Cómo Cuba está a punto de derrotar a Estados Unidos

Muchas de las ideas que hoy circulan en Washington encajan perfectamente con posiciones que el gobierno cubano ha sostenido durante años.

Álvaro Fernández nos recordó recientemente en Progreso Weekly que hubo un tiempo en que, entre los exiliados cubanos, la palabra diálogo se convirtió en algo peor que un simple término peyorativo. A partir del decenio de 1970—especialmente tras las primeras propuestas serias de acercamiento entre Washington y La Habana—la mera idea de hablar con el gobierno cubano era tratada como una herejía.

Apareció un nuevo insulto: el término derivado dialoguero.

Ser calificado de dialoguero equivalía a ser acusado de debilidad, de apaciguamiento, incluso de traición. Durante décadas, esa acusación tuvo un enorme peso político dentro de la comunidad del exilio.

La historia, sin embargo, tiene gusto por la ironía.

Porque hoy Estados Unidos busca cada vez más lo mismo que aquellos condenados dialogueros defendían desde el principio: el diálogo con Cuba. Incluso el secretario de Estado Marco Rubio, un extremista de derecha cuyos padres fueron inmigrantes cubanos, parece haberse sumado al desfile.

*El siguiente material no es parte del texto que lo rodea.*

# HOXC11
Organism: Homo sapiens
Identifier: O43248
Protein name: Homeobox protein Hox-C11

Regulation collected from pathway and interaction resources:
- KDM6A (Lysine-specific demethylase 6A) induces transcription of HOXC11 [SIGNOR; PMID 24561908]

Intercellular roles and location: intracellular
Complex: Rhino-Deadlock-Cutoff complex
Organism: Drosophila melanogaster
Complex Portal accession: CPX-3213
Also called: RDC complex

Binds to dual-strand-cluster chromatin, probably via the H3K9me3-binding activity of Rhi, and licenses transcription of dual-strand PIWI interacting RNA (piRNA) source loci. piRNAs are a germline-specific class of small noncoding RNAs that protect the genome of animal germ cells from the action of transposable elements by silencing these via Piwi-piRNA complex formation. Rhi binding brings the putative termination cofactor Cuff in close proximity to the nascent piRNA precursor transcript which it appears to protect from degradation.

Gene Ontology: piRNA metabolic process (GO:0034587); piRNA binding (GO:0034584); piRNA dual-strand cluster binding (GO:1990472); Rhino-Deadlock-Cutoff Complex (GO:1990469); nucleosomal DNA binding (GO:0031492)

Components:
rhi (Chromo domain-containing protein rhino, UniProt Q7JXA8)
cuff (Protein cutoff, UniProt Q9V629)
del (Protein deadlock, UniProt Q9VIF5)

Evidence: biological system reconstruction evidence based on inference from background scientific knowledge used in manual assertion (ECO:0005547)
References: PMID 24906143, PMID 24906153
5-iodotubercidin
Rattus norvegicus, Comparative Toxicogenomics Database, MeSH C034214

5-iodotubercidin results in decreased phosphorylation of protein:
- Cdkn1b (PMID 26953159)
Left side:
- L-cysteine [L-cysteine zwitterion]: CHEBI:35235; formula C3H7NO2S, charge 0; SMILES [NH3+][C@@H](CS)C(=O)[O-]
- O2 [dioxygen]: CHEBI:15379; formula O2, charge 0; SMILES O=O
- H2O [water]: CHEBI:15377; formula H2O, charge 0; SMILES O
Right side:
- 2-oxo-3-sulfanylpropanoate [3-mercaptopyruvate]: CHEBI:57678; formula C3H3O3S, charge -1; SMILES O=C([O-])C(=O)CS
- H2O2 [hydrogen peroxide]: CHEBI:16240; formula H2O2, charge 0; SMILES OO
- NH4(+) [ammonium]: CHEBI:28938; formula H4N, charge 1; SMILES [NH4+]
Reaction SMILES (left to right): [NH3+][C@@H](CS)C(=O)[O-].O=O.[H]O[H]>>O=C([O-])C(=O)CS.[H]OO[H].[H][N+]([H])([H])[H]
Status: approved, chemically balanced.

Enzymes curated in Swiss-Prot (1 proteins, 1 organisms):
- Bothrops jararacussu (Jararacussu): L-amino-acid oxidase BjussuLAAO-I (Q6TGQ9; experimental; PMID:22490662)

Literature: PMID:22490662

These participants make up RHEA:61256: L-cysteine + O2 + H2O = 2-oxo-3-sulfanylpropanoate + H2O2 + NH4(+)
Gene Ontology function: GO:0001716 L-amino-acid oxidase activity
Specific form of: an L-alpha-amino acid + O2 + H2O = a 2-oxocarboxylate + H2O2 + NH4(+) (RHEA:13781)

La primera grieta en el muro apareció durante la administración de Carter. En 1977 Washington y La Habana abrieron Secciones de Intereses en sus respectivas capitales, estableciendo un canal diplomático que había permanecido congelado desde 1961.

La apertura no duró. La política interna en ambos países intervino, y las tensiones de la Guerra Fría en África y Centroamérica endurecieron las posturas de ambos lados.

Sin embargo, la lógica del contacto nunca desapareció del todo.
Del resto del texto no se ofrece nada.